(Source data)

A KEGG organism pathway
Organism: Dehalobacter sp. CP (Prokaryotes > Bacteria > Clostridia > Dehalobacter)
Only part of this genome's gene assignments is listed here.

Reactions
  1-Hydroxymethylnaphthalene => 1-Naphthaldehyde. 1-Hydroxymethylnaphthalene + NAD+ <=> 1-Naphthaldehyde + NADH + H+ (R06917, EC 1.1.1.1). Catalysed by alcohol dehydrogenase: AAH944_10365.
  (2-Naphthyl)methanol => 2-Naphthaldehyde. (2-Naphthyl)methanol + NAD+ <=> 2-Naphthaldehyde + NADH + H+ (R06927, EC 1.1.1.1). Catalysed by alcohol dehydrogenase: AAH944_10365.

Name of this pathway: Degradation of aromatic compounds - Dehalobacter sp. CP
KEGG pathway deha01220
Class: Pathway map

Microorganisms are known to be capable of degrading diverse chemical substances including man-made chemicals in the environment that are mostly aromatic compounds. This diagram illustrates combination patterns of reaction modules for biodegradation of aromatic compounds, consisting of three main types of ring dihydroxylation modules, followed by meta- or ortho-cleavage modules, together with an optional preprocessing module for converting methyl group to carboxyl group on the aromatic ring.
PreQ1 biosynthesis, GTP => 7-Aminomethyl-7-deazaguanine (module M00988, complete in this genome):
Step 3: 2,5-Diaminopyrimidine nucleoside triphosphate <=> 2,5-Diamino-6-(5'-triphosphoryl-3',4'-trihydroxy-2'-oxopentyl)-amino-4-oxopyrimidine (R05048, EC 3.5.4.16). Catalysed by GTP cyclohydrolase IA: A0T30_12825, A0T30_16585; GTP cyclohydrolase IB: A0T30_01775.
Step 4: 2,5-Diamino-6-(5'-triphosphoryl-3',4'-trihydroxy-2'-oxopentyl)-amino-4-oxopyrimidine <=> 7,8-Dihydroneopterin 3'-triphosphate. 7,8-Dihydroneopterin 3'-triphosphate + H2O <=> 2,5-Diamino-6-(5'-triphosphoryl-3',4'-trihydroxy-2'-oxopentyl)-amino-4-oxopyrimidine (R04639, EC 3.5.4.16). Catalysed by GTP cyclohydrolase IA: A0T30_12825, A0T30_16585; GTP cyclohydrolase IB: A0T30_01775.
Step 5: 7,8-Dihydroneopterin 3'-triphosphate <=> 6-Carboxy-5,6,7,8-tetrahydropterin. 7,8-Dihydroneopterin 3'-triphosphate + H2O <=> 6-Carboxy-5,6,7,8-tetrahydropterin + Acetaldehyde + Triphosphate (R09959, EC 4.1.2.50). Catalysed by 6-pyruvoyltetrahydropterin/6-carboxytetrahydropterin synthase: A0T30_13395.
Step 6: 6-Carboxy-5,6,7,8-tetrahydropterin <=> 7-Carboxy-7-carbaguanine. 6-Carboxy-5,6,7,8-tetrahydropterin <=> 7-Carboxy-7-carbaguanine + Ammonia (R10002, EC 4.3.99.3). Catalysed by 7-carboxy-7-deazaguanine synthase: A0T30_16190.
Step 7: 7-Carboxy-7-carbaguanine <=> 7-Cyano-7-carbaguanine. 2 ATP + Ammonia + 7-Carboxy-7-carbaguanine <=> 2 AMP + 2 Diphosphate + 7-Cyano-7-carbaguanine (R09978, EC 6.3.4.20). Catalysed by 7-cyano-7-deazaguanine synthase: A0T30_16185.
Step 8: 7-Cyano-7-carbaguanine <=> 7-Aminomethyl-7-carbaguanine. 7-Aminomethyl-7-carbaguanine + 2 NADP+ <=> 7-Cyano-7-carbaguanine + 2 NADPH + 2 H+ (R07605, EC 1.7.1.13). Catalysed by 7-cyano-7-deazaguanine reductase: A0T30_13730.

Methylcitrate cycle (module M00982, complete in this genome):
Step 1: Oxaloacetate + Propanoyl-CoA <=> 2-Methylcitrate. 2-Methylcitrate + CoA <=> Propanoyl-CoA + Oxaloacetate + H2O (R00931, EC 2.3.3.5). Catalysed by 2-methylcitrate synthase: A0T30_12255.
Step 2: 2-Methylcitrate <=> 2-Methyl-trans-aconitate. 2-Methylcitrate <=> 2-Methyl-trans-aconitate + H2O (R11263, EC 4.2.1.117). Catalysed by 2-methylcitrate dehydratase (2-methyl-trans-aconitate forming): A0T30_12260.
Step 3: 2-Methyl-trans-aconitate <=> (Z)-But-2-ene-1,2,3-tricarboxylate (R11264, EC 5.3.3.-). Catalysed by 2-methylaconitate isomerase: A0T30_12265.
Step 4: (Z)-But-2-ene-1,2,3-tricarboxylate <=> (2S,3R)-3-Hydroxybutane-1,2,3-tricarboxylate. (2S,3R)-3-Hydroxybutane-1,2,3-tricarboxylate <=> (Z)-But-2-ene-1,2,3-tricarboxylate + H2O (R04425, EC 4.2.1.99). Catalysed by aconitate hydratase 2 / 2-methylisocitrate dehydratase: A0T30_09930.
Step 5: (2S,3R)-3-Hydroxybutane-1,2,3-tricarboxylate <=> Succinate. (2S,3R)-3-Hydroxybutane-1,2,3-tricarboxylate <=> Pyruvate + Succinate (R00409, EC 4.1.3.30). Catalysed by isocitrate/methylisocitrate lyase: A0T30_13270; methylisocitrate lyase: prpB (A0T30_12250).
Step 6: Succinate <=> Fumarate. Reaction R02164 (sdhA, sdhB, A0T30_11960, A0T30_11965), as in step 8 of module M00009.
Step 7: Fumarate <=> (S)-Malate. Reaction R01082 (A0T30_16570, A0T30_14955), as in step 9 of module M00009.
Step 8: (S)-Malate <=> Oxaloacetate. Reaction R00361 (A0T30_17250), as in step 10 of module M00009.

Shikimate pathway, phosphoenolpyruvate + erythrose-4P => chorismate (module M00022, complete in this genome):
Step 1: Phosphoenolpyruvate + D-Erythrose 4-phosphate <=> 2-Dehydro-3-deoxy-D-arabino-heptonate 7-phosphate. Phosphoenolpyruvate + D-Erythrose 4-phosphate + H2O <=> 2-Dehydro-3-deoxy-D-arabino-heptonate 7-phosphate + Orthophosphate (R01826, EC 2.5.1.54). Catalysed by 3-deoxy-7-phosphoheptulonate synthase: A0T30_08910, A0T30_12185, A0T30_13955.
Step 2: 2-Dehydro-3-deoxy-D-arabino-heptonate 7-phosphate <=> 3-Dehydroquinate. 2-Dehydro-3-deoxy-D-arabino-heptonate 7-phosphate <=> 3-Dehydroquinate + Orthophosphate (R03083, EC 4.2.3.4). Catalysed by 3-dehydroquinate synthase: A0T30_04395.
Step 3: 3-Dehydroquinate <=> 3-Dehydroshikimate. 3-Dehydroquinate <=> 3-Dehydroshikimate + H2O (R03084, EC 4.2.1.10). Catalysed by 3-dehydroquinate dehydratase II: A0T30_06490.
Step 4: 3-Dehydroshikimate <=> Shikimate. Shikimate + NADP+ <=> 3-Dehydroshikimate + NADPH + H+ (R02413, EC 1.1.1.25). Catalysed by shikimate dehydrogenase: aroE (A0T30_02145).
Step 5: Shikimate <=> Shikimate 3-phosphate. ATP + Shikimate <=> ADP + Shikimate 3-phosphate (R02412, EC 2.7.1.71). Catalysed by shikimate kinase: A0T30_04390.
Step 6: Shikimate 3-phosphate <=> 5-O-(1-Carboxyvinyl)-3-phosphoshikimate. Phosphoenolpyruvate + Shikimate 3-phosphate <=> Orthophosphate + 5-O-(1-Carboxyvinyl)-3-phosphoshikimate (R03460, EC 2.5.1.19). Catalysed by cyclohexadieny/prephenate dehydrogenase / 3-phosphoshikimate 1-carboxyvinyltransferase: A0T30_15195.
Step 7: 5-O-(1-Carboxyvinyl)-3-phosphoshikimate <=> Chorismate. 5-O-(1-Carboxyvinyl)-3-phosphoshikimate <=> Chorismate + Orthophosphate (R01714, EC 4.2.3.5). Catalysed by chorismate synthase: A0T30_12785.

Pyridoxal phosphate biosynthesis, erythrose-4P => pyridoxal-P (module M00124, complete in this genome):
Step 1: D-Erythrose 4-phosphate <=> 4-Phospho-D-erythronate. D-Erythrose 4-phosphate + NAD+ + H2O <=> 4-Phospho-D-erythronate + NADH + H+ (R01825, EC 1.2.1.72). Catalysed by D-erythrose 4-phosphate dehydrogenase: gapA (A0T30_03685).
Step 2: 4-Phospho-D-erythronate <=> 2-Oxo-3-hydroxy-4-phosphobutanoate. 4-Phospho-D-erythronate + NAD+ <=> 2-Oxo-3-hydroxy-4-phosphobutanoate + NADH + H+ (R04210, EC 1.1.1.290). Catalysed by erythronate-4-phosphate dehydrogenase: A0T30_11885.
Step 3: 2-Oxo-3-hydroxy-4-phosphobutanoate <=> O-Phospho-4-hydroxy-L-threonine. O-Phospho-4-hydroxy-L-threonine + 2-Oxoglutarate <=> 2-Oxo-3-hydroxy-4-phosphobutanoate + L-Glutamate (R05085, EC 2.6.1.52). Catalysed by phosphoserine aminotransferase: A0T30_15210.
Step 4: O-Phospho-4-hydroxy-L-threonine <=> 2-Amino-3-oxo-4-phosphonooxybutyrate. O-Phospho-4-hydroxy-L-threonine + NAD+ <=> 2-Amino-3-oxo-4-phosphonooxybutyrate + NADH + H+ (R05681, EC 1.1.1.262). Catalysed by 4-hydroxythreonine-4-phosphate dehydrogenase: A0T30_20090.
Step 5: 2-Amino-3-oxo-4-phosphonooxybutyrate <=> 3-Amino-2-oxopropyl phosphate. 2-Amino-3-oxo-4-phosphonooxybutyrate <=> 3-Amino-2-oxopropyl phosphate + CO2 (R07406, EC 1.1.1.262). Catalysed by 4-hydroxythreonine-4-phosphate dehydrogenase: A0T30_20090.
Step 6: 3-Amino-2-oxopropyl phosphate <=> Pyridoxine phosphate. 3-Amino-2-oxopropyl phosphate + 1-Deoxy-D-xylulose 5-phosphate <=> Pyridoxine phosphate + Orthophosphate + 2 H2O (R05838, EC 2.6.99.2). Catalysed by pyridoxine 5-phosphate synthase: A0T30_08250.
Step 7: Pyridoxine phosphate <=> Pyridoxal phosphate. Pyridoxine phosphate + Oxygen <=> Hydrogen peroxide + Pyridoxal phosphate (R00278, EC 1.4.3.5). Catalysed by pyridoxamine 5'-phosphate oxidase: A0T30_09140.
Others in Leminorella grimontii ATCC 33999 = DSM 5078
Subsystem of AGORA 1.03 Leminorella grimontii ATCC 33999 = DSM 5078, a genome-scale metabolic model of Leminorella grimontii ATCC 33999 = DSM 5078. It holds 3 reactions and 3 genes.

- L-Carnitinyl-CoA <-> crotonobetainyl-CoA + H2O in the cytosol. Carnityl-CoA dehydratse (EC 4.2.1.149), encoded by g.206563.CDS.2503.
- NADP+ + Protein dithiol <-> H+ + NADPH + Protein disulfide in the cytosol. NADPH protein-disulfide oxidoreductase, encoded by g.206563.CDS.3622.
- H2O + Peptide-L-methionine + Oxidized thioredoxin <-> Peptide-L-methionine (R)-S-oxide + Reduced thioredoxin in the cytosol. Peptide-methionine thioredoxin-disulfide S-oxidoreductase, encoded by g.206563.CDS.2905.

Genes: g.206563.CDS.2503, g.206563.CDS.3622, g.206563.CDS.2905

### What needs to be done
The required answer is the run of lines above, starting at the line with "Step 4: O-Phospho-4-hydroxy-L-threonine" and ending at the line with "Step 6: 3-Amino-2-oxopropyl", reproduced exactly with both ends.

### Response
Step 4: O-Phospho-4-hydroxy-L-threonine <=> 2-Amino-3-oxo-4-phosphonooxybutyrate. O-Phospho-4-hydroxy-L-threonine + NAD+ <=> 2-Amino-3-oxo-4-phosphonooxybutyrate + NADH + H+ (R05681, EC 1.1.1.262). Catalysed by 4-hydroxythreonine-4-phosphate dehydrogenase: A0T30_20090.
Step 5: 2-Amino-3-oxo-4-phosphonooxybutyrate <=> 3-Amino-2-oxopropyl phosphate. 2-Amino-3-oxo-4-phosphonooxybutyrate <=> 3-Amino-2-oxopropyl phosphate + CO2 (R07406, EC 1.1.1.262). Catalysed by 4-hydroxythreonine-4-phosphate dehydrogenase: A0T30_20090.
Step 6: 3-Amino-2-oxopropyl phosphate <=> Pyridoxine phosphate. 3-Amino-2-oxopropyl phosphate + 1-Deoxy-D-xylulose 5-phosphate <=> Pyridoxine phosphate + Orthophosphate + 2 H2O (R05838, EC 2.6.99.2). Catalysed by pyridoxine 5-phosphate synthase: A0T30_08250.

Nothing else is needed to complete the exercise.